- Aim of the task -
The answer should hold exactly the lines of the entries below from the one containing "ALS3, DAC1, HGC1, HWP1, HXK1, NGT1, RBT1, UME6" through the last line, both included.

- Data extracted from a collection -
/---
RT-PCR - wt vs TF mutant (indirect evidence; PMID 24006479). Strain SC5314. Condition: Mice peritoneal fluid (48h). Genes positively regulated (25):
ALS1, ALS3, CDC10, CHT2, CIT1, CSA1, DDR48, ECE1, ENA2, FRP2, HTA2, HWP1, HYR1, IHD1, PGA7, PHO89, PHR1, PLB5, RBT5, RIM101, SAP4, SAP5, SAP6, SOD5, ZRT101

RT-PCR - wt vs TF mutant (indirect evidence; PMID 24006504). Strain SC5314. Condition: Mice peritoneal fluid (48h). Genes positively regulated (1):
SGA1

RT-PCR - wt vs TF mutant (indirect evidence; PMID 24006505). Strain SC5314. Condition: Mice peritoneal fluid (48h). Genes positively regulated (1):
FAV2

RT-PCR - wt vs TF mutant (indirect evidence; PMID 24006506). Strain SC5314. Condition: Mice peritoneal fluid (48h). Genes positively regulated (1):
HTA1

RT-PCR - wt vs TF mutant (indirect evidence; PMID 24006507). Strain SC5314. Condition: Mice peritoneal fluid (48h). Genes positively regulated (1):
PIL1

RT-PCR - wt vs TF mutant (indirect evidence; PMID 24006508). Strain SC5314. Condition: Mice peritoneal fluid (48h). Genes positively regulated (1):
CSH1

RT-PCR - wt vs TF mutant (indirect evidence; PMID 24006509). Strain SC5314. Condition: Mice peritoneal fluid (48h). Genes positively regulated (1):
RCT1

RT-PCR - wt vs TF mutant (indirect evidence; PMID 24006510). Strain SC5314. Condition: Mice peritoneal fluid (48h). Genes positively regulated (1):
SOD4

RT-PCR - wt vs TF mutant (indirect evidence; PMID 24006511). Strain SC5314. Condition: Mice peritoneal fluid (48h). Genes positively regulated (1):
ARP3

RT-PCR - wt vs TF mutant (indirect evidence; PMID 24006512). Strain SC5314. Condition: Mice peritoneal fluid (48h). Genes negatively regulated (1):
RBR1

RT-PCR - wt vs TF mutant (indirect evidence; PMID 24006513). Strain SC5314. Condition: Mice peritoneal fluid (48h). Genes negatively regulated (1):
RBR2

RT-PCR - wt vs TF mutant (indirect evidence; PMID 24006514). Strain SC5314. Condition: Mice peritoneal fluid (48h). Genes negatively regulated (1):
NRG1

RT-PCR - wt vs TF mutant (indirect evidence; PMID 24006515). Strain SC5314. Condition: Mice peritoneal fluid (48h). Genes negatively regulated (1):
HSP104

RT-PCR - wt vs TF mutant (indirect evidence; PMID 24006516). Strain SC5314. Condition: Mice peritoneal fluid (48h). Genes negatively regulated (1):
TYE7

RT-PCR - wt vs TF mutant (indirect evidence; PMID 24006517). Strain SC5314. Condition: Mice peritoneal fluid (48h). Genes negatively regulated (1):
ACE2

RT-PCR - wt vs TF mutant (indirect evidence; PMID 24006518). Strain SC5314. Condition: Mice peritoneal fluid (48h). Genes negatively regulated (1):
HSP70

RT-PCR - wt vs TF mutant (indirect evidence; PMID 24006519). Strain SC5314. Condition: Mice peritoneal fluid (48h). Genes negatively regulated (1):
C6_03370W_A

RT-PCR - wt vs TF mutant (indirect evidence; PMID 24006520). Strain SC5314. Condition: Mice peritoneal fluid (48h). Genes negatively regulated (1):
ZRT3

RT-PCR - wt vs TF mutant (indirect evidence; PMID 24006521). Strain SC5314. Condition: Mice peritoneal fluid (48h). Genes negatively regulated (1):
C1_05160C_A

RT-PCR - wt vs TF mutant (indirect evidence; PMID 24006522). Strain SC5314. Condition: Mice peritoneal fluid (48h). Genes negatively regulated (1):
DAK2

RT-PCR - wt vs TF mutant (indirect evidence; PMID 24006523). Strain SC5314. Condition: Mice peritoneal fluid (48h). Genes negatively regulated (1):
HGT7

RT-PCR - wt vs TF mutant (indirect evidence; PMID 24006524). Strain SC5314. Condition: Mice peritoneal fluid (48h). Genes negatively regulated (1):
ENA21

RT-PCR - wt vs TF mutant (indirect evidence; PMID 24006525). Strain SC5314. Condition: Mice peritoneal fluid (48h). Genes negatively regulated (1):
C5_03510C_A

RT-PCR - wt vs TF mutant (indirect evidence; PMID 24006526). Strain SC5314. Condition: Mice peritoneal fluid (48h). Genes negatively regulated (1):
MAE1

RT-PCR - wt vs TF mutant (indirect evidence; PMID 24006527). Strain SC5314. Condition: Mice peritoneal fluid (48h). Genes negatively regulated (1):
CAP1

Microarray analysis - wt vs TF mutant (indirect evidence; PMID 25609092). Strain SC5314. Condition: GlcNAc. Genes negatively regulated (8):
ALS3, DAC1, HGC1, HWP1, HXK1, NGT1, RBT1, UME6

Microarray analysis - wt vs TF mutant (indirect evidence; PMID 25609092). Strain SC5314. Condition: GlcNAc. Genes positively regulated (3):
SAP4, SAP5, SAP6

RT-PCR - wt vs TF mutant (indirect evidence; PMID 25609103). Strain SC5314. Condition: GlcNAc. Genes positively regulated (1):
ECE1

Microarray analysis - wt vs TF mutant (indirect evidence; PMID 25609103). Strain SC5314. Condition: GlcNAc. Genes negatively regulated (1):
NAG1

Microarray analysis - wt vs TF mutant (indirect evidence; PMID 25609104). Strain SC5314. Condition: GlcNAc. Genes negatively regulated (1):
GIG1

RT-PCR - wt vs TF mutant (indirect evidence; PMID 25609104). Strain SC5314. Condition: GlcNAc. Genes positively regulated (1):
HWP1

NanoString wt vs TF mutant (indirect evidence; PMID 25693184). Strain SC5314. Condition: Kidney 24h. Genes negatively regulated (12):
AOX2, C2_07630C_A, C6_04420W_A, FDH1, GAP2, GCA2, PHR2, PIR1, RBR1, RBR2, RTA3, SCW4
\---
- Exercise answer -
ALS3, DAC1, HGC1, HWP1, HXK1, NGT1, RBT1, UME6

Microarray analysis - wt vs TF mutant (indirect evidence; PMID 25609092). Strain SC5314. Condition: GlcNAc. Genes positively regulated (3):
SAP4, SAP5, SAP6

RT-PCR - wt vs TF mutant (indirect evidence; PMID 25609103). Strain SC5314. Condition: GlcNAc. Genes positively regulated (1):
ECE1

Microarray analysis - wt vs TF mutant (indirect evidence; PMID 25609103). Strain SC5314. Condition: GlcNAc. Genes negatively regulated (1):
NAG1

Microarray analysis - wt vs TF mutant (indirect evidence; PMID 25609104). Strain SC5314. Condition: GlcNAc. Genes negatively regulated (1):
GIG1

RT-PCR - wt vs TF mutant (indirect evidence; PMID 25609104). Strain SC5314. Condition: GlcNAc. Genes positively regulated (1):
HWP1

NanoString wt vs TF mutant (indirect evidence; PMID 25693184). Strain SC5314. Condition: Kidney 24h. Genes negatively regulated (12):
AOX2, C2_07630C_A, C6_04420W_A, FDH1, GAP2, GCA2, PHR2, PIR1, RBR1, RBR2, RTA3, SCW4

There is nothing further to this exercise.